Technocracy crushes every minority group that gets its way, including farmers and ranchers. Technocrats want you to eat their bioengineered, lab-produced food. The Blackrocks of the world want to gobble all of the natural resources (ie, land). This has been the plan started by the Trilateral Commission in 1973. Rockefeller spelled it out in The Use of Land , the UN spelled it out in Agenda 21 and the 2030 Agenda; Larry Fink (a Trilateral) spelled it out with the tokenization of all assets. It’s unmistakable and certifiable. If these loons are not stopped, they will create the “mother of all famines” on a global scale. ⁃ Patrick Wood, Editor.
I want to be very clear.
Yes, I am a regenerative farmer.
Yes, I farm without chemicals.
Yes, I speak publicly—on podcasts, from stages, and in print—about better ways to grow food.
But I never villainize farmers. Not conventional farmers. Not farmers locked into systems they did not design. Not farmers working with razor-thin margins, massive equipment debt, weather risk, and policy pressure stacked against them.
No one wants to be the generation that loses the farm.
And yet that is exactly what is unfolding across Europe right now…and quietly, steadily, in the United States as well.
Over the past two years, farmers across Europe have mobilized at a scale that should dominate headlines. Instead, it has been treated as background noise.
In the Netherlands, farmers have protested nitrogen rules that would force mass farm closures—even among low-input and regenerative operations. In France, farmers have blocked highways and surrounded Paris with tractors, protesting fuel taxes, land-use restrictions, and impossible compliance burdens. In Germany, tens of thousands of farmers drove tractors into Berlin over the removal of diesel tax exemptions that many farms rely on to survive. In Belgium, farmers dumped produce and manure outside EU buildings in Brussels. In Poland, Romania, and Hungary, farmers have protested cheap imports and regulations that apply to domestic producers but not foreign competitors.
These are not isolated events. They are sustained, multinational protests by people who feed entire continents.
And yet the coverage is minimal, fleeting, or framed as an inconvenient disruption rather than an existential warning.
European farmers are not protesting environmental responsibility. Many already practice conservation, reduced inputs, rotational grazing, cover cropping, and soil-building methods.

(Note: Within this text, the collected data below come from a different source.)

19. Gly-Leu ABC transporters, EC 3.A.1.5.-
   H2O [cytosol] + Gly-Leu [extracellular] + ATP [cytosol] -> Phosphate [cytosol] + Gly-Leu [cytosol] + ADP [cytosol]
   Genes: (MEint2297_CDS_2010 or MEint2297_CDS_2252) or (MEint2297_CDS_2255 or MEint2297_CDS_1870 or MEint2297_CDS_2029 or MEint2297_CDS_2007) or (MEint2297_CDS_2027 or MEint2297_CDS_2563)

20. Dipeptide transport via ABC system (ala-asp), EC 3.6.3.23, 3.A.1.5.-
   H2O [cytosol] + ATP [cytosol] + ala-L-asp-L [extracellular] -> H+ [cytosol] + ala-L-asp-L [cytosol] + Phosphate [cytosol] + ADP [cytosol]
   Genes: (MEint2297_CDS_2010 or MEint2297_CDS_2252) or (MEint2297_CDS_2255 or MEint2297_CDS_1870 or MEint2297_CDS_2029 or MEint2297_CDS_2007) or (MEint2297_CDS_2027 or MEint2297_CDS_2563)

21. maltohexaose transport via ABC system
   H2O [cytosol] + Maltohexaose [extracellular] + ATP [cytosol] -> H+ [cytosol] + Phosphate [cytosol] + Maltohexaose [cytosol] + ADP [cytosol]
   Genes: MEint2297_CDS_2507 or (MEint2297_CDS_2508 or MEint2297_CDS_2443) or MEint2297_CDS_2509

22. Dipeptide transport via ABC system (ala-gln), EC 3.6.3.23, 3.A.1.5.-
   H2O [cytosol] + ATP [cytosol] + Ala-Gln [extracellular] -> H+ [cytosol] + ADP [cytosol] + Phosphate [cytosol] + Ala-Gln [cytosol]
   Genes: (MEint2297_CDS_2010 or MEint2297_CDS_2252) or (MEint2297_CDS_2255 or MEint2297_CDS_1870 or MEint2297_CDS_2029 or MEint2297_CDS_2007) or (MEint2297_CDS_2027 or MEint2297_CDS_2563)

23. L-Isoleucine-ABC transport, EC 3.6.3.22
   H2O [cytosol] + L-Isoleucine [extracellular] + ATP [cytosol] -> H+ [cytosol] + Phosphate [cytosol] + L-Isoleucine [cytosol] + ADP [cytosol]
   Genes: (MEint2297_CDS_1709 or MEint2297_CDS_1859) or MEint2297_CDS_1706 or (MEint2297_CDS_2176 or MEint2297_CDS_1708) or (MEint2297_CDS_1707 or MEint2297_CDS_2175) or (MEint2297_CDS_2177 or MEint2297_CDS_1705)

24. Ammonia transport via diffusion
   NH3 [extracellular] <-> NH3 [cytosol]
   Genes: MEint2297_CDS_1604

25. L-Leucine-ABC transport, EC 3.6.3.22
   H2O [cytosol] + L-Leucine [extracellular] + ATP [cytosol] -> H+ [cytosol] + Phosphate [cytosol] + L-Leucine [cytosol] + ADP [cytosol]
   Genes: (MEint2297_CDS_1709 or MEint2297_CDS_1859) or MEint2297_CDS_1706 or (MEint2297_CDS_2176 or MEint2297_CDS_1708) or (MEint2297_CDS_1707 or MEint2297_CDS_2175) or (MEint2297_CDS_2177 or MEint2297_CDS_1705)

26. Hypoxanthine ion-coupled transport
   HYXN [extracellular] + H+ [extracellular] <-> H+ [cytosol] + HYXN [cytosol]
   Genes: MEint2297_CDS_1370

27. Biotin ABC transporter
   H2O [cytosol] + BIOT [extracellular] + ATP [cytosol] -> H+ [cytosol] + Phosphate [cytosol] + BIOT [cytosol] + ADP [cytosol]
   Genes: MEint2297_CDS_1737

28. Dipeptide transport via ABC system (gly-glu)
   H2O [cytosol] + ATP [cytosol] + gly-glu-L [extracellular] -> H+ [cytosol] + gly-glu-L [cytosol] + Phosphate [cytosol] + ADP [cytosol]
   Genes: (MEint2297_CDS_2010 or MEint2297_CDS_2252) or (MEint2297_CDS_2255 or MEint2297_CDS_1870 or MEint2297_CDS_2029 or MEint2297_CDS_2007) or (MEint2297_CDS_2027 or MEint2297_CDS_2563)

29. Potassium uptake, EC 1.A.1.-.-
   K+ [extracellular] <-> K+ [cytosol]
   Genes: MEint2297_CDS_2488

30. Dipeptide transport via ABC system (gly-gln), EC 3.6.3.23, 3.A.1.5.-
   H2O [cytosol] + ATP [cytosol] + Gly-Gln [extracellular] -> H+ [cytosol] + Gly-Gln [cytosol] + Phosphate [cytosol] + ADP [cytosol]
   Genes: (MEint2297_CDS_2010 or MEint2297_CDS_2252) or (MEint2297_CDS_2255 or MEint2297_CDS_1870 or MEint2297_CDS_2029 or MEint2297_CDS_2007) or (MEint2297_CDS_2027 or MEint2297_CDS_2563)

31. Dipeptide transport via ABC system (gly-asn), EC 3.A.1.5.-
   H2O [cytosol] + gly-asn-L [extracellular] + ATP [cytosol] -> H+ [cytosol] + Phosphate [cytosol] + gly-asn-L [cytosol] + ADP [cytosol]
   Genes: (MEint2297_CDS_2010 or MEint2297_CDS_2252) or (MEint2297_CDS_2255 or MEint2297_CDS_1870 or MEint2297_CDS_2029 or MEint2297_CDS_2007) or (MEint2297_CDS_2027 or MEint2297_CDS_2563)

32. cadmium transport out via ABC system, EC 3.6.3.3, 3.6.3.46, 3.A.3.-.-
   H2O [cytosol] + Cd2+ [cytosol] + ATP [cytosol] -> H+ [cytosol] + Cd2+ [extracellular] + Phosphate [cytosol] + ADP [cytosol]
   Genes: MEint2297_CDS_2633 or MEint2297_CDS_2063

33. Maltotriose transport via ABC system, EC 3.6.3.18
   H2O [cytosol] + Amylotriose [extracellular] + ATP [cytosol] -> H+ [cytosol] + Phosphate [cytosol] + Amylotriose [cytosol] + ADP [cytosol]
   Genes: (MEint2297_CDS_2508 or MEint2297_CDS_2443) and MEint2297_CDS_2507 and unknown gene and MEint2297_CDS_2509

34. cytosine transport in via proton symport
   Cytosine [extracellular] + H+ [extracellular] <-> H+ [cytosol] + Cytosine [cytosol]
   Genes: MEint2297_CDS_1946

35. Mercury (Hg+2) ABC transporter
   H2O [cytosol] + ATP [cytosol] + Hg2+ [cytosol] -> H+ [cytosol] + Hg2+ [extracellular] + Phosphate [cytosol] + ADP [cytosol]
   Genes: MEint2297_CDS_2633 or MEint2297_CDS_2063

36. Dipeptide transport via ABC system (ala-gly), EC 3.6.3.23, 3.A.1.5.-
   H2O [cytosol] + L-alanylglycine [extracellular] + ATP [cytosol] -> H+ [cytosol] + Phosphate [cytosol] + L-alanylglycine [cytosol] + ADP [cytosol]
   Genes: (MEint2297_CDS_2010 or MEint2297_CDS_2252) or (MEint2297_CDS_2255 or MEint2297_CDS_1870 or MEint2297_CDS_2029 or MEint2297_CDS_2007) or (MEint2297_CDS_2027 or MEint2297_CDS_2563)

37. Thiamine transport in via proton symport
   H+ [extracellular] + Thiamin [extracellular] <-> H+ [cytosol] + Thiamin [cytosol]
   Genes: MEint2297_CDS_1946

38. Proton sodium antiport
   Na+ [extracellular] + H+ [cytosol] <-> Na+ [cytosol] + H+ [extracellular]
   Genes: MEint2297_CDS_1947

39. Dipeptide transport via ABC system (gly-met), EC 3.6.3.23, 3.A.1.5.-
   H2O [cytosol] + Gly-Met [extracellular] + ATP [cytosol] -> H+ [cytosol] + Phosphate [cytosol] + Gly-Met [cytosol] + ADP [cytosol]
   Genes: (MEint2297_CDS_2010 or MEint2297_CDS_2252) or (MEint2297_CDS_2255 or MEint2297_CDS_1870 or MEint2297_CDS_2029 or MEint2297_CDS_2007) or (MEint2297_CDS_2027 or MEint2297_CDS_2563)

40. Uracil ion-coupled transport, EC 2.A.40.-.-
   Uracil [extracellular] + H+ [extracellular] <-> H+ [cytosol] + Uracil [cytosol]
   Genes: MEint2297_CDS_1941 or MEint2297_CDS_1946

41. Lead (Pb+2) ABC transporter
   H2O [cytosol] + ATP [cytosol] + Pb [cytosol] -> H+ [cytosol] + Pb [extracellular] + Phosphate [cytosol] + ADP [cytosol]
   Genes: MEint2297_CDS_2633 or MEint2297_CDS_2063

42. Maltose-ABC transport, EC 3.6.3.18, 3.6.3.19, 3.A.1.1.-
   H2O [cytosol] + Maltose [extracellular] + ATP [cytosol] -> H+ [cytosol] + Phosphate [cytosol] + Maltose [cytosol] + ADP [cytosol]
   Genes: (MEint2297_CDS_2508 or MEint2297_CDS_2443) and MEint2297_CDS_2507 and MEint2297_CDS_2509

43. Gly-Phe ABC transporters, EC 3.A.1.5.-
   H2O [cytosol] + ATP [cytosol] + Gly-Phe [extracellular] -> ADP [cytosol] + Phosphate [cytosol] + Gly-Phe [cytosol]
   Genes: (MEint2297_CDS_2010 or MEint2297_CDS_2252) or (MEint2297_CDS_2255 or MEint2297_CDS_1870 or MEint2297_CDS_2029 or MEint2297_CDS_2007) or (MEint2297_CDS_2027 or MEint2297_CDS_2563)

44. Putrescine-ABC transport, EC 3.6.3.31
   H2O [cytosol] + ATP [cytosol] + Putrescine [extracellular] -> H+ [cytosol] + Putrescine [cytosol] + Phosphate [cytosol] + ADP [cytosol]
   Genes: unknown gene and (MEint2297_CDS_2328 or MEint2297_CDS_1522) and (MEint2297_CDS_1521 or MEint2297_CDS_2329) and unknown genes and (MEint2297_CDS_1520 or MEint2297_CDS_2330)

What they are rejecting is regulation divorced from reality.
Under policies driven by the European Union and initiatives like the European Green Deal, farmers face rules that impose arbitrary nitrogen caps per acre, treat synthetic nitrogen and organic nitrogen as if they are identical, require land to be taken out of production regardless of local context, and demand extensive reporting and compliance that small and mid-size farms cannot absorb.
This is no longer about practices. There are fully regenerative farmers—no chemicals, integrated livestock, biologically active soils—who are still being regulated to death.
Biology cannot be legislated by spreadsheet.
Cows on grass are not the same as animals in confinement. Cover-cropped fields with livestock integration are not the same as continuous monocropping. Rainfall, soil type, slope, climate, and ecosystem function matter.
Yet modern regulation ignores all of this.
Instead, it relies on modeling, averages, AI projections, and “eco-science” disconnected from outcome-based measurement. These rules are written far from the fields, enforced uniformly across radically different landscapes, and paid for by farmers who were never invited to the table.